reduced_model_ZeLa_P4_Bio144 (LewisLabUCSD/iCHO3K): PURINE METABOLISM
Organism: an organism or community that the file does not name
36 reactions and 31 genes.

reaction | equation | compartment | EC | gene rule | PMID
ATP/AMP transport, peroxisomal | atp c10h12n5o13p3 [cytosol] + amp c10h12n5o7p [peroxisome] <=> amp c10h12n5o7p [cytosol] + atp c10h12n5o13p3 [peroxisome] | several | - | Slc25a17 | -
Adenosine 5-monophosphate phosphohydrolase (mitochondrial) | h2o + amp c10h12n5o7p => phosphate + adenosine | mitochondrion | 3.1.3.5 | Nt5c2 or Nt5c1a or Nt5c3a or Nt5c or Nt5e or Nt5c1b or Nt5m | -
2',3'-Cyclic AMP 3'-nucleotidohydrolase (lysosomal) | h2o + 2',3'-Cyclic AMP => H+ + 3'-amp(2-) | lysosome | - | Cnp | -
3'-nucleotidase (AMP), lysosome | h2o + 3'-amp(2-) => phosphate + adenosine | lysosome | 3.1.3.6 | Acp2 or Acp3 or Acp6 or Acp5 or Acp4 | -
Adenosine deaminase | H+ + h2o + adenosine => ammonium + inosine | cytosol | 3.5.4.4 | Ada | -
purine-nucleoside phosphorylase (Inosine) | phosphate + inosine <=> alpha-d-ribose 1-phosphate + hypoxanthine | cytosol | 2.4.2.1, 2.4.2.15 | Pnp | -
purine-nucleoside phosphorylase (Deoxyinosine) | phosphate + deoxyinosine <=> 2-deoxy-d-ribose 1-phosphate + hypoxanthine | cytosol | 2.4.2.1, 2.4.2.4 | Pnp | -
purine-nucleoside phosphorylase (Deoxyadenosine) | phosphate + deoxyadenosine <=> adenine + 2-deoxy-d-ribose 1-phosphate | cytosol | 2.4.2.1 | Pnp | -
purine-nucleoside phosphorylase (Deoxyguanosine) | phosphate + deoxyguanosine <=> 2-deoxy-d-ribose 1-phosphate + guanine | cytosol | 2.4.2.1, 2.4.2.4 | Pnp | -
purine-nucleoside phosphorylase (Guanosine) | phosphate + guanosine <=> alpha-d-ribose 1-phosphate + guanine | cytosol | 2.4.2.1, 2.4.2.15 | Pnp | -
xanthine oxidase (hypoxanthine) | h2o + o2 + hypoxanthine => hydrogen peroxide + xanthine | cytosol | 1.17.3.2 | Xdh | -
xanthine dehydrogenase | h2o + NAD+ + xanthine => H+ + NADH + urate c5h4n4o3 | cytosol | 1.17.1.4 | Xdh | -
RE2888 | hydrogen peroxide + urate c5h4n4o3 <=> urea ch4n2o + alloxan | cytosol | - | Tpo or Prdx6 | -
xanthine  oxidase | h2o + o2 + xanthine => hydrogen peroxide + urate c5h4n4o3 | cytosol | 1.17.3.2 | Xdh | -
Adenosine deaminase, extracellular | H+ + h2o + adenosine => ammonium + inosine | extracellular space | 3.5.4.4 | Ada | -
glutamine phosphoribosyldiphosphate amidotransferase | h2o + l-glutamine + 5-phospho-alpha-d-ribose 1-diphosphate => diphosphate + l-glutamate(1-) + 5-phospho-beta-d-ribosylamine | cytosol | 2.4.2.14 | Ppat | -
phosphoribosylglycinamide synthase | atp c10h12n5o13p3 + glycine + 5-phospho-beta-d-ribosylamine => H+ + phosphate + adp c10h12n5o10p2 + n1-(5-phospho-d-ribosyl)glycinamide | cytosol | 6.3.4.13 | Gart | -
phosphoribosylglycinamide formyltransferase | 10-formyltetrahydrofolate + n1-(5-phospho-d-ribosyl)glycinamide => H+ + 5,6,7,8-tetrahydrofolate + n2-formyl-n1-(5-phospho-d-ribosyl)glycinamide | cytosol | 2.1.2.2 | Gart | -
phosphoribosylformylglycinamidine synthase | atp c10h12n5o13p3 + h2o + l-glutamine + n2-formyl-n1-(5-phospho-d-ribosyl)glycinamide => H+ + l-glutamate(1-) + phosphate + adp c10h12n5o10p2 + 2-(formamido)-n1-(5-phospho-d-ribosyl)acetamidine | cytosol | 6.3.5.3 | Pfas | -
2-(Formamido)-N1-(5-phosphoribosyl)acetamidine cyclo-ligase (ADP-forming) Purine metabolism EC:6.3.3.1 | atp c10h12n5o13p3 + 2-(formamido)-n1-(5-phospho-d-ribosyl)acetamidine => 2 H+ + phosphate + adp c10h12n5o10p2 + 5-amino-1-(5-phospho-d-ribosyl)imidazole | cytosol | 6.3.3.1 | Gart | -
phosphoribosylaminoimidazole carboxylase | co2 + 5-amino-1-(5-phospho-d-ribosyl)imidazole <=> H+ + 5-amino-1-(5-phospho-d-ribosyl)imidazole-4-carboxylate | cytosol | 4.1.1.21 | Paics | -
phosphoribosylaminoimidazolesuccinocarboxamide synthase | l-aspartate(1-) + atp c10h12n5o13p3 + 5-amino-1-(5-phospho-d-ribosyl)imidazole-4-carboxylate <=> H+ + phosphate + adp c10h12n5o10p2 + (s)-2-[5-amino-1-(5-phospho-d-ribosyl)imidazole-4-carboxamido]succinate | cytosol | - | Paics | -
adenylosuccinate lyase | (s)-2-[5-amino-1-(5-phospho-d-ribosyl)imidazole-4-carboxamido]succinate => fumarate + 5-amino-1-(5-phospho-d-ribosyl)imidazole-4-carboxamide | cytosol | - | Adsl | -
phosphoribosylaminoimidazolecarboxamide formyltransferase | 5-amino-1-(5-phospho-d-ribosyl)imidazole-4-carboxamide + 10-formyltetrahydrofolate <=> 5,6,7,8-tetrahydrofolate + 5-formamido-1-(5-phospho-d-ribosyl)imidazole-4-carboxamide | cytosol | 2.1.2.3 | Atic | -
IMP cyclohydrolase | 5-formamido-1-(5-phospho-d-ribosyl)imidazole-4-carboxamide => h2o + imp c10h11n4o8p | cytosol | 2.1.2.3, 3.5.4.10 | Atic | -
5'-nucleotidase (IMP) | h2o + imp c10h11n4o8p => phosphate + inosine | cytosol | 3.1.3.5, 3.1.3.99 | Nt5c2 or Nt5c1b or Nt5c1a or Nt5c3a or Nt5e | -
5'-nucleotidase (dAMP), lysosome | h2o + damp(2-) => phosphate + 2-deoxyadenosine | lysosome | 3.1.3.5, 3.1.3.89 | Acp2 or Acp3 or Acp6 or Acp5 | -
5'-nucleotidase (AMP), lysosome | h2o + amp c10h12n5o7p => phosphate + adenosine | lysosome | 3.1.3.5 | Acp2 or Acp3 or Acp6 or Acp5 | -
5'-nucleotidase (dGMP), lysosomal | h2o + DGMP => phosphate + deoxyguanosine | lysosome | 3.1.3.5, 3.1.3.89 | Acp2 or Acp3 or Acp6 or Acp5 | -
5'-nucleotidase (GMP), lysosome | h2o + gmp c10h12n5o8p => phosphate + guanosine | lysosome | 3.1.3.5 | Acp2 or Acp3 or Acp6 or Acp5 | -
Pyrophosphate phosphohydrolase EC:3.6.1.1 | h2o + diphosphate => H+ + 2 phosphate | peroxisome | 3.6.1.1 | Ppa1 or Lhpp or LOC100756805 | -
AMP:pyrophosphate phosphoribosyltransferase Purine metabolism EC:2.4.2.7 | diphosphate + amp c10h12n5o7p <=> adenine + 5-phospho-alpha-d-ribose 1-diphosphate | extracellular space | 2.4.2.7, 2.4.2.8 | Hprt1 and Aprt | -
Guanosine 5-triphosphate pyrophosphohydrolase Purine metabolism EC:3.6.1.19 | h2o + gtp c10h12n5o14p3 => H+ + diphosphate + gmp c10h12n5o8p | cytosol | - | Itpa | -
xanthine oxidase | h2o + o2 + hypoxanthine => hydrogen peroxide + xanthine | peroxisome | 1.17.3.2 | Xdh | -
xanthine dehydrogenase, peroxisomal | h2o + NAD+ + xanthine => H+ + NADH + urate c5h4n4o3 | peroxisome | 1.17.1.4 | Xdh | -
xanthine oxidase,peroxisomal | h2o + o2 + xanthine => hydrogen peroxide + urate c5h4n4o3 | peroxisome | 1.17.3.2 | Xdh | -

::::::::::

- WHAT YOU HAVE TO DO
Repeat word for word the lines above that run from the line containing "RE2888 | hydrogen" through the line containing "cyclo-ligase (ADP-forming) Purine", both ends included, and nothing else.

- TASK RESPONSE
RE2888 | hydrogen peroxide + urate c5h4n4o3 <=> urea ch4n2o + alloxan | cytosol | - | Tpo or Prdx6 | -
xanthine  oxidase | h2o + o2 + xanthine => hydrogen peroxide + urate c5h4n4o3 | cytosol | 1.17.3.2 | Xdh | -
Adenosine deaminase, extracellular | H+ + h2o + adenosine => ammonium + inosine | extracellular space | 3.5.4.4 | Ada | -
glutamine phosphoribosyldiphosphate amidotransferase | h2o + l-glutamine + 5-phospho-alpha-d-ribose 1-diphosphate => diphosphate + l-glutamate(1-) + 5-phospho-beta-d-ribosylamine | cytosol | 2.4.2.14 | Ppat | -
phosphoribosylglycinamide synthase | atp c10h12n5o13p3 + glycine + 5-phospho-beta-d-ribosylamine => H+ + phosphate + adp c10h12n5o10p2 + n1-(5-phospho-d-ribosyl)glycinamide | cytosol | 6.3.4.13 | Gart | -
phosphoribosylglycinamide formyltransferase | 10-formyltetrahydrofolate + n1-(5-phospho-d-ribosyl)glycinamide => H+ + 5,6,7,8-tetrahydrofolate + n2-formyl-n1-(5-phospho-d-ribosyl)glycinamide | cytosol | 2.1.2.2 | Gart | -
phosphoribosylformylglycinamidine synthase | atp c10h12n5o13p3 + h2o + l-glutamine + n2-formyl-n1-(5-phospho-d-ribosyl)glycinamide => H+ + l-glutamate(1-) + phosphate + adp c10h12n5o10p2 + 2-(formamido)-n1-(5-phospho-d-ribosyl)acetamidine | cytosol | 6.3.5.3 | Pfas | -
2-(Formamido)-N1-(5-phosphoribosyl)acetamidine cyclo-ligase (ADP-forming) Purine metabolism EC:6.3.3.1 | atp c10h12n5o13p3 + 2-(formamido)-n1-(5-phospho-d-ribosyl)acetamidine => 2 H+ + phosphate + adp c10h12n5o10p2 + 5-amino-1-(5-phospho-d-ribosyl)imidazole | cytosol | 6.3.3.1 | Gart | -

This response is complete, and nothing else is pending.